This Textbook Helps Teach English in Downtown Los Angeles’ Skid Row

The readings are geared to engage and inspire adults hoping to improve their literacy skills

reading book
public domain via pxhere

While volunteer teaching at the Midnight Mission in the Skid Row area of downtown Los Angeles, Dan Johnson grew frustrated with the reading materials he was using​.

AGwynedd Stuart reports for LAmag.com, Johnson, a downtown resident and writer, was using materials written for middle school kids. They included standardized test prep questions, comprehension exercises and drills on identifying adverbs. But for teaching the residents of Skid Row, a 54-block area where one of the largest populations of people experiencing homelessness in the U.S. congregate, he saw the materials as being "inadequate" and "out of touch."

“In the end you don’t retain a lot of the factual material you read," Johnson tells Stuart. "There was not sufficient engagement to keep them on a footing to experience good literacy improvement."

Low literacy levels are a big problem facing adults experiencing homelessness. And while literacy doesn't directly put people in the homes and jobs they need, it is a valuable tool. So Johnson set out to craft a curriculum that would better speak to and inspire his students. The result is something experimental—The Skid Row Reader, a book of essays and texts around the theme of history, perception and context. These readings center experiences to which the intended readers may relate. The lead singer of the metal band Lamb of God, Randall Blythe, for instance, contributed an essay about his move West and living on the streets. The reader also includes "The Gettysburg Address."

"Each chapter is conceived as a launching point for personal association, discussion and an exploration of corollary topics rather than the imposition of a rote lesson," Johnson writes for the blog of the Huntington-USC Institute on California and the West, which provided financial support for the first print run of 100 books, alongside the Vera R. Campbell Foundation.

The readings in the book riff on lessons Johnson learned while teaching the hour-long class every Wednesday morning, Johnson tells Eddie Kim for Los Angeles Downtown News. It features 16 contributors and additional material from other books Johnson uses to teach his class.

"[W]hat keeps people coming back each week is if you can promise something new and interesting," Johnson tells Kim"I’ll bring in material that’s relevant to some lesson but I’m not married to where the material will take us.
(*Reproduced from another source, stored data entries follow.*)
9467. KLMA_10721 Misfolding
   KLMA 10721 folding → KLMA 10721 misfolding  (nucleus)

9468. KLMA_10721 Misfolding
   KLMA 10721 misfolding → KLMA 10721 subunit  (nucleus)

9469. KLMA_10791 folding into n
   KLMA 10791 peptide → KLMA 10791 folding  (nucleus)

9470. KLMA_10791 Misfolding
   KLMA 10791 folding → KLMA 10791 misfolding  (nucleus)

9471. KLMA_10791 Misfolding
   KLMA 10791 misfolding → KLMA 10791 subunit  (nucleus)

9472. KLMA_20051 folding into n
   KLMA 20051 peptide → KLMA 20051 folding  (nucleus)

9473. KLMA_20051 Misfolding
   KLMA 20051 folding → KLMA 20051 misfolding  (nucleus)

9474. KLMA_20051 Misfolding
   KLMA 20051 misfolding → KLMA 20051 subunit  (nucleus)

9475. KLMA_20126 folding into n
   KLMA 20126 peptide → KLMA 20126 folding  (nucleus)

9476. KLMA_20126 Misfolding
   KLMA 20126 folding → KLMA 20126 misfolding  (nucleus)

9477. KLMA_20126 Misfolding
   KLMA 20126 misfolding → KLMA 20126 subunit  (nucleus)

9478. KLMA_20128 folding into n
   KLMA 20128 peptide → KLMA 20128 folding  (nucleus)

9479. KLMA_20128 Misfolding
   KLMA 20128 folding → KLMA 20128 misfolding  (nucleus)

9480. KLMA_20128 Misfolding
   KLMA 20128 misfolding → KLMA 20128 subunit  (nucleus)

9481. KLMA_20139 folding into n
   KLMA 20139 peptide → KLMA 20139 folding  (nucleus)

9482. KLMA_20139 Misfolding
   KLMA 20139 folding → KLMA 20139 misfolding  (nucleus)

9483. KLMA_20139 Misfolding
   KLMA 20139 misfolding → KLMA 20139 subunit  (nucleus)

9484. KLMA_20147 folding into n
   KLMA 20147 peptide → KLMA 20147 folding  (nucleus)

9485. KLMA_20147 Misfolding
   KLMA 20147 folding → KLMA 20147 misfolding  (nucleus)

9486. KLMA_20147 Misfolding
   KLMA 20147 misfolding → KLMA 20147 subunit  (nucleus)

9487. KLMA_20159 folding into n
   KLMA 20159 peptide → KLMA 20159 folding  (nucleus)

9488. KLMA_20159 Misfolding
   KLMA 20159 folding → KLMA 20159 misfolding  (nucleus)

9489. KLMA_20159 Misfolding
   KLMA 20159 misfolding → KLMA 20159 subunit  (nucleus)

9490. KLMA_20173 folding into n
   KLMA 20173 peptide → KLMA 20173 folding  (nucleus)

9491. KLMA_20173 Misfolding
   KLMA 20173 folding → KLMA 20173 misfolding  (nucleus)

9492. KLMA_20173 Misfolding
   KLMA 20173 misfolding → KLMA 20173 subunit  (nucleus)

9493. KLMA_20192 folding into n
   KLMA 20192 peptide → KLMA 20192 folding  (nucleus)

9494. KLMA_20192 Misfolding
   KLMA 20192 folding → KLMA 20192 misfolding  (nucleus)

9495. KLMA_20192 Misfolding
   KLMA 20192 misfolding → KLMA 20192 subunit  (nucleus)

9496. KLMA_20233 folding into n
   KLMA 20233 peptide → KLMA 20233 folding  (nucleus)

9497. KLMA_20233 Misfolding
   KLMA 20233 folding → KLMA 20233 misfolding  (nucleus)

9498. KLMA_20233 Misfolding
   KLMA 20233 misfolding → KLMA 20233 subunit  (nucleus)

9499. KLMA_20302 folding into n
   KLMA 20302 peptide → KLMA 20302 folding  (nucleus)

9500. KLMA_20302 Misfolding
   KLMA 20302 folding → KLMA 20302 misfolding  (nucleus)

9501. KLMA_20302 Misfolding
   KLMA 20302 misfolding → KLMA 20302 subunit  (nucleus)

9502. KLMA_20320 folding into n
   KLMA 20320 peptide → KLMA 20320 folding  (nucleus)

9503. KLMA_20320 Misfolding
   KLMA 20320 folding → KLMA 20320 misfolding  (nucleus)

9504. KLMA_20320 Misfolding
   KLMA 20320 misfolding → KLMA 20320 subunit  (nucleus)

9505. KLMA_20359 folding into n
   KLMA 20359 peptide → KLMA 20359 folding  (nucleus)

9506. KLMA_20359 Misfolding
   KLMA 20359 folding → KLMA 20359 misfolding  (nucleus)

9507. KLMA_20359 Misfolding
   KLMA 20359 misfolding → KLMA 20359 subunit  (nucleus)

9508. KLMA_20373 folding into n
   KLMA 20373 peptide → KLMA 20373 folding  (nucleus)

9509. KLMA_20373 Misfolding
   KLMA 20373 folding → KLMA 20373 misfolding  (nucleus)

9510. KLMA_20373 Misfolding
   KLMA 20373 misfolding → KLMA 20373 subunit  (nucleus)

9511. KLMA_20398 folding into n
   KLMA 20398 peptide → KLMA 20398 folding  (nucleus)

9512. KLMA_20398 Misfolding
   KLMA 20398 folding → KLMA 20398 misfolding  (nucleus)

9513. KLMA_20398 Misfolding
   KLMA 20398 misfolding → KLMA 20398 subunit  (nucleus)

9514. KLMA_20411 folding into n
   KLMA 20411 peptide → KLMA 20411 folding  (nucleus)

9515. KLMA_20411 Misfolding
   KLMA 20411 folding → KLMA 20411 misfolding  (nucleus)

9516. KLMA_20411 Misfolding
   KLMA 20411 misfolding → KLMA 20411 subunit  (nucleus)

9517. KLMA_20437 folding into n
   KLMA 20437 peptide → KLMA 20437 folding  (nucleus)

9518. KLMA_20437 Misfolding
   KLMA 20437 folding → KLMA 20437 misfolding  (nucleus)

9519. KLMA_20437 Misfolding
   KLMA 20437 misfolding → KLMA 20437 subunit  (nucleus)

9520. KLMA_20443 folding into n
   KLMA 20443 peptide → KLMA 20443 folding  (nucleus)

9521. KLMA_20443 Misfolding
   KLMA 20443 folding → KLMA 20443 misfolding  (nucleus)

9522. KLMA_20443 Misfolding
   KLMA 20443 misfolding → KLMA 20443 subunit  (nucleus)

9523. KLMA_20478 folding into n
   KLMA 20478 peptide → KLMA 20478 folding  (nucleus)

9524. KLMA_20478 Misfolding
   KLMA 20478 folding → KLMA 20478 misfolding  (nucleus)

9525. KLMA_20478 Misfolding
   KLMA 20478 misfolding → KLMA 20478 subunit  (nucleus)

9526. KLMA_20508 folding into n
   KLMA 20508 peptide → KLMA 20508 folding  (nucleus)

9527. KLMA_20508 Misfolding
   KLMA 20508 folding → KLMA 20508 misfolding  (nucleus)

9528. KLMA_20508 Misfolding
   KLMA 20508 misfolding → KLMA 20508 subunit  (nucleus)

9529. KLMA_20630 folding into n
   KLMA 20630 peptide → KLMA 20630 folding  (nucleus)

9530. KLMA_20630 Misfolding
   KLMA 20630 folding → KLMA 20630 misfolding  (nucleus)

9531. KLMA_20630 Misfolding
   KLMA 20630 misfolding → KLMA 20630 subunit  (nucleus)

9532. KLMA_20662 folding into n
   KLMA 20662 peptide → KLMA 20662 folding  (nucleus)

9533. KLMA_20662 Misfolding
   KLMA 20662 folding → KLMA 20662 misfolding  (nucleus)

9534. KLMA_20662 Misfolding
   KLMA 20662 misfolding → KLMA 20662 subunit  (nucleus)

9535. KLMA_20682 folding into n
   KLMA 20682 peptide → KLMA 20682 folding  (nucleus)

9536. KLMA_20682 Misfolding
   KLMA 20682 folding → KLMA 20682 misfolding  (nucleus)

9537. KLMA_20682 Misfolding
   KLMA 20682 misfolding → KLMA 20682 subunit  (nucleus)

9538. KLMA_20683 folding into n
   KLMA 20683 peptide → KLMA 20683 folding  (nucleus)

9539. KLMA_20683 Misfolding
   KLMA 20683 folding → KLMA 20683 misfolding  (nucleus)

9540. KLMA_20683 Misfolding
   KLMA 20683 misfolding → KLMA 20683 subunit  (nucleus)

9541. KLMA_20693 folding into n
   KLMA 20693 peptide → KLMA 20693 folding  (nucleus)

9542. KLMA_20693 Misfolding
   KLMA 20693 folding → KLMA 20693 misfolding  (nucleus)

9543. KLMA_20693 Misfolding
   KLMA 20693 misfolding → KLMA 20693 subunit  (nucleus)

9544. KLMA_20738 folding into n
   KLMA 20738 peptide → KLMA 20738 folding  (nucleus)

9545. KLMA_20738 Misfolding
   KLMA 20738 folding → KLMA 20738 misfolding  (nucleus)

9546. KLMA_20738 Misfolding
   KLMA 20738 misfolding → KLMA 20738 subunit  (nucleus)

If it sparks a question or a story or thought, we roll with it."

The current state of literacy for adults in the U.S. is alarming. An estimated one in six—or 36 million—American adults, struggle with basic literacy, according to a 2013 international survey of adult literacy conducted by Program for Assessment of Adult Competencies. “It’s a worrisome result and it’s another reminder that we are not doing our job when it comes to education here, particularly with adults,” Mary Alice McCarthy, a senior policy analyst for the education policy program at New America Foundation, a nonpartisan, nonprofit think tank, explains in an interview with Megan Rogers for Inside Higher Ed.

The problem is large and daunting. But in downtown Los Angeles, Johnson saw a way he could try to help.